Even putting aside game statistics, Vivian Stringer is a competitor and winner in many arenas. Stringer is the leader, an inspiration, and a role model for her players, just as she is for her own children. Her teams are filled with much more than competitive spirit; each group of women becomes a family, playing alongside each other, working in the community, and sharing their skills with younger, aspiring basketball players. These women not only learn how to play great basketball, but they also learn how to tackle their own personal challenges with spirit and assist others facing challenges as well.

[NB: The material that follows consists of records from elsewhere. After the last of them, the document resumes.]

A KEGG organism pathway
Organism: Hoylesella saccharolytica JCM 17484 (Prokaryotes > Bacteria > Bacteroidota > Bacteroidales)
Only part of this genome's gene assignments is listed here.

## Reactions
  Acetyl-[acyl-carrier protein] + Malonyl-[acyl-carrier protein] => Acetoacetyl-[acp]. Acetyl-[acyl-carrier protein] + Malonyl-[acyl-carrier protein] <=> Acetoacetyl-[acp] + CO2 + Acyl-carrier protein (R04355, EC 2.3.1.179). Catalysed by 3-oxoacyl-[acyl-carrier-protein] synthase II: fabF (JCM17484A_09720).
  Butyryl-[acp] + Malonyl-[acyl-carrier protein] => 3-Oxohexanoyl-[acp]. Butyryl-[acp] + Malonyl-[acyl-carrier protein] <=> 3-Oxohexanoyl-[acp] + CO2 + Acyl-carrier protein (R04952, EC 2.3.1.179). Catalysed by 3-oxoacyl-[acyl-carrier-protein] synthase II: fabF.
  Hexanoyl-[acp] + Malonyl-[acyl-carrier protein] => 3-Oxooctanoyl-[acp]. Hexanoyl-[acp] + Malonyl-[acyl-carrier protein] <=> 3-Oxooctanoyl-[acp] + CO2 + Acyl-carrier protein (R04957, EC 2.3.1.179). Catalysed by 3-oxoacyl-[acyl-carrier-protein] synthase II: fabF.
  Octanoyl-[acp] + Malonyl-[acyl-carrier protein] => 3-Oxodecanoyl-[acp]. Octanoyl-[acp] + Malonyl-[acyl-carrier protein] <=> 3-Oxodecanoyl-[acp] + CO2 + Acyl-carrier protein (R04960, EC 2.3.1.179). Catalysed by 3-oxoacyl-[acyl-carrier-protein] synthase II: fabF.
  Decanoyl-[acp] + Malonyl-[acyl-carrier protein] => 3-Oxododecanoyl-[acp]. Decanoyl-[acp] + Malonyl-[acyl-carrier protein] <=> 3-Oxododecanoyl-[acp] + CO2 + Acyl-carrier protein (R04963, EC 2.3.1.179). Catalysed by 3-oxoacyl-[acyl-carrier-protein] synthase II: fabF.
  Dodecanoyl-[acyl-carrier protein] + Malonyl-[acyl-carrier protein] => 3-Oxotetradecanoyl-[acp]. Dodecanoyl-[acyl-carrier protein] + Malonyl-[acyl-carrier protein] <=> 3-Oxotetradecanoyl-[acp] + CO2 + Acyl-carrier protein (R04726, EC 2.3.1.179). Catalysed by 3-oxoacyl-[acyl-carrier-protein] synthase II: fabF.
  Tetradecanoyl-[acp] + Malonyl-[acyl-carrier protein] => 3-Oxohexadecanoyl-[acp]. Tetradecanoyl-[acp] + Malonyl-[acyl-carrier protein] <=> 3-Oxohexadecanoyl-[acp] + CO2 + Acyl-carrier protein (R04968, EC 2.3.1.179). Catalysed by 3-oxoacyl-[acyl-carrier-protein] synthase II: fabF.
  Hexadecanoyl-[acp] => 3-Oxostearoyl-[acp]. Hexadecanoyl-[acp] + Malonyl-[acyl-carrier protein] <=> 3-Oxostearoyl-[acp] + Acyl-carrier protein + CO2 (R07762, EC 2.3.1.179). Catalysed by 3-oxoacyl-[acyl-carrier-protein] synthase II: fabF.

This pathway is Fatty acid metabolism - Hoylesella saccharolytica JCM 17484.
KEGG pathway hsac01212
Class: Pathway map
Organism: Homo sapiens

## Pathways
Gut microbiome atlas model msp_1311: Exchange and demand reactions
Organism: Methanosphaera stadtmanae (metagenomic species pangenome msp_1311)
114 reactions.

Boundary reactions, boundary, both ways: Cl-; Cu2+; Mg; Ca2+; H2O; H2; Fe2+; fe3; L-Alanine; L-Arginine; L-Asparagine; L-Aspartate; L-Cysteine; L-Glutamate; L-Glutamine; L-Histidine; L-Isoleucine; L-Leucine; L-Lysine; L-Methionine; L-Phenylalanine; L-Threonine; L-Tryptophan; L-Tyrosine; L-Valine; Glycine; L-Proline; Mn2+; Co2+; Folate; H+; Zn2+; L-Serine.

Boundary reactions, boundary, closed by default: Sulfate; NH3; Nitrite; O2; H2S; BIOT; Cytidine; Cytosine; D-Alanine; Deoxyguanosine; Deoxyinosine; Deoxyuridine; D-Serine; GLUM; Glycerol; GSH; Guanine; Homocysteine; Ornithine; PPi; XAN; 5'-Deoxyadenosine; Calomide; Cys-Gly; Glycolaldehyde; Methanol; Putrescine; Sorbitol; Spermidine; Taurine; Tyramine; Oxidized glutathione; Adenine; Nicotinamide; 4-Hydroxybenzoate; D-Glutamate; N-Acetyl-D-mannosamine; Siroheme; Menaquinone 7; 2-Demethylmenaquinone 8; Menaquinone 8; Ubiquinone-8; ABEE; Neu5Ac; Nicotinamide ribonucleotide; Arabinan; Amylose; H2O2; Sulfite; N2.

Boundary reactions, boundary, leaves the system: Biomass; D-Lactate; Ethanol; Formate; Propionate; CO2; Acetate; Succinate; Acetaldehyde; Formaldehyde; Fumarate; indol; Isovaleric acid.

Boundary reactions, boundary, enters the system: Phosphate; D-Glucose; Adenosine; AMP; D-Ribose; Heme; HYXN; Inosine; L-Arabinose; Maltose; Riboflavin; Sucrose; Thyminose; Uracil; Uridine; PAN; D-Fructose; D-Mannose.
One subsystem of AGORA 1.03 Clostridium bifermentans ATCC 19299, a genome-scale metabolic model of Clostridium bifermentans ATCC 19299: 10 reactions and 10 genes.

1. Lysine biosynthesis AAA pathway 2/AcetylCoA to Lysine
   N2-Acetyl-L-aminoadipyl-delta-phosphate + Nicotinamide adenine dinucleotide phosphate - reduced -> N2-Acetyl-L-aminoadipate semialdehyde + Nicotinamide adenine dinucleotide phosphate + hydrogenphosphate  (cytosol)
   Genes: g.208271.CDS.2366

2. N-acetyl-L,L-diaminopimelate deacetylase, EC 3.5.1.47
   Water + N6-Acetyl-LL-2,6-diaminoheptanedioate <-> LL-2,6-Diaminoheptanedioate + acetate  (cytosol)
   Genes: g.208271.CDS.2410 or g.208271.CDS.2379

3. L,L-diaminopimelate aminotransferase
   LL-2,6-Diaminoheptanedioate + 2-Oxoglutarate <-> L-glutamate(1-) + Water + proton + 2,3,4,5-Tetrahydrodipicolinate  (cytosol)

4. diaminopimelate epimerase, EC 5.1.1.7
   LL-2,6-Diaminoheptanedioate <-> meso-2,6-Diaminoheptanedioate  (cytosol)
   Genes: g.208271.CDS.2081

5. diaminopimelate decarboxylase, EC 4.1.1.20
   meso-2,6-Diaminoheptanedioate + proton -> carbon dioxide + L-lysinium(1+)  (cytosol)
   Genes: g.208271.CDS.3032

6. Lysine 2,3-aminomutase (EC 5.4.3.2)
   L-lysinium(1+) <-> (3S)-3,6-Diaminohexanoate  (cytosol)
   Genes: g.208271.CDS.1337

7. lysine decarboxylase, EC 4.1.1.18
   proton + L-lysinium(1+) -> 1,5-Diaminopentane + carbon dioxide  (cytosol)
   Genes: g.208271.CDS.2284 or g.208271.CDS.2981

8. dihydrodipicolinate synthase
   L-Aspartate 4-semialdehyde + pyruvate -> 2,3-Dihydrodipicolinate + 2 Water + proton  (cytosol)
   Genes: g.208271.CDS.2017

9. dihydrodipicolinate reductase (NADPH), EC 1.3.1.26
   2,3-Dihydrodipicolinate + proton + Nicotinamide adenine dinucleotide phosphate - reduced -> Nicotinamide adenine dinucleotide phosphate + 2,3,4,5-Tetrahydrodipicolinate  (cytosol)
   Genes: g.208271.CDS.2214

10. L-2-Amino-6-oxopimelate conversion to 2,3,4,5-Tetrahydrodipicolinate (spontaneous)
   L-2-Amino-6-oxopimelate -> Water + proton + 2,3,4,5-Tetrahydrodipicolinate  (cytosol)
   Genes: unknown gene

Subsystem: Lysine metabolism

(Scarlet Knights, Women's Basketball)
Perhaps Stringer's family strategy started during her first years at Cheyney State University, where she served as coach, mother figure, cook, and fundraiser for a team that received very little funding from the university. The 11 seasons she spent at Cheyney created an extended family for coach and players alike, and launched Stringer into national recognition, as this little-known, sparsely funded, small team went on to defeat bigger, well-known teams, eventually arriving at the Final Four.

Close family ties and a cooperative, enduring spirit had roots much earlier than Stringerís first appearance on the college basketball court. Stringer (whose maiden name is Stoner) came from a family who has always stuck together and persevered through tough times. In her hometown of Edenborn, Pennsylvania, she shared chores and responsibilities with her five brothers and sisters. They also came together to play music with her father, who although passionate about his music, had to support his family with a job working in the coal mines of Pennsylvania. Everyday, Vivian would watch her father come home and carefully clean out the soot and grit from his fingernails, never complaining, but believing that his kids would have a better future. She saw her father carry on with work and family when both of his legs had been amputated, after an injury caused gangrene to set in. And when her father died, Vivian watched another hero in the family rise to the challenge. Her mother picked up the pieces of her family, got a job, and managed to feed and clothe her family on much less than the had before.

(Scarlet Knights, Women's Basketball)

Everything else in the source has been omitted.